Trwa ładowanie...
Zaloguj
Notowania
Przejdź na

SLD chce rozmawiać z szefem MSW o ochronie dla b. premierów

0
Podziel się:

#
dochodzi wypowiedź Millera
#

# dochodzi wypowiedź Millera #

01.02. Warszawa (PAP) - W związku z piątkowym atakiem na b. premiera Leszka Millera SLD chce rozmawiać z szefem MSW o systemowych uregulowaniach ws. ochrony dla byłych szefów rządu. Premier Donald Tusk zadeklarował wcześniej, że MSW rozważy ewentualny wniosek o ochronę Millera.

Premier Tusk powiedział w sobotę, że kontaktował się w piątek z Millerem, "korzystając z pośrednictwa ministra Grasia", pytał, co się stało i czy potrzebne są jakieś działania ze strony rządu.

"Jeśli będzie wniosek o ochronę, jeśli takie sytuacje miałyby się powtarzać, to minister spraw wewnętrznych otrzymał ode mnie taką sugestię, by rozważyć tego typu sytuację" - powiedział Tusk.

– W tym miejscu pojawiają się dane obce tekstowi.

Organism: Setaria viridis
Source: MapMan bin assignment (PLAZA 5.0)

Genes assigned to this bin (1):
- LOC117864460 (NAD(P)H-quinone oxidoreductase subunit M, chloroplastic)

MapMan bin: Photosynthesis > photophosphorylation > chlororespiration > NADH dehydrogenase-like (NDH) complex > subcomplex A > component NdhM
Identifier: 1.1.8.1.2.6
Parent terms: is a Photosynthesis > photophosphorylation > chlororespiration > NADH dehydrogenase-like (NDH) complex > subcomplex A
# Vesicle trafficking > post-Golgi trafficking > vesicle tethering > RAB-GTPase activities > G-class RAB GTPase

Organism: Triticum aestivum
Source: MapMan bin assignment (PLAZA 5.0)

Genes assigned to this bin (15):
- LOC123062063 (ras-related protein Rab7)
- LOC123070360 (ras-related protein Rab7)
- LOC123097097 (ras-related protein Rab7)
- LOC123069343 (ras-related protein Rab7)
- LOC123078809 (ras-related protein Rab7)
- LOC123182643 (ras-related protein Rab7)
- LOC123140168 (ras-related protein Rab7)
- LOC123174228 (ras-related protein Rab7)
- LOC123070788 (ras-related protein Rab7)
- LOC101290584 (ras-related protein Rab7)
- LOC123079175 (ras-related protein Rab7)
- LOC123180139 (ras-related protein Rab7)
- LOC123060776 (ras-related protein Rab7)
- LOC123077858 (ras-related protein Rab7)
- LOC123063266 (ras-related protein Rab7)

Identifier: 22.3.4.1.7
Parent terms: is a Vesicle trafficking > post-Golgi trafficking > vesicle tethering > RAB-GTPase activities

Miller zapowiada, że sam nie zamierza występować o ochronę dla siebie. "To na instytucjach polskiego państwa spoczywa obowiązek, aby one oceniały czy ktoś jest zagrożony, czy nie jest zagrożony. Jeżeli uznają, że jest zagrożony - niech reagują" - powiedział b. premier, który był w sobote weiczorem gościem TVP Info.

Według Millera jest czas na debatę nad tym, czy byli premierzy, podobnie jak prezydenci, nie powinni mieć zapewnionej dożywotnio ochrony BOR. "Premier jest niesłusznie dyskryminowany (...). Uważam, że premier o wiele bardziej się naraża, pełniąc swój urząd, premier o wiele więcej wie, premier jest znacznie bardziej wysunięty na rozmaite zaczepki niż prezydent" - ocenił.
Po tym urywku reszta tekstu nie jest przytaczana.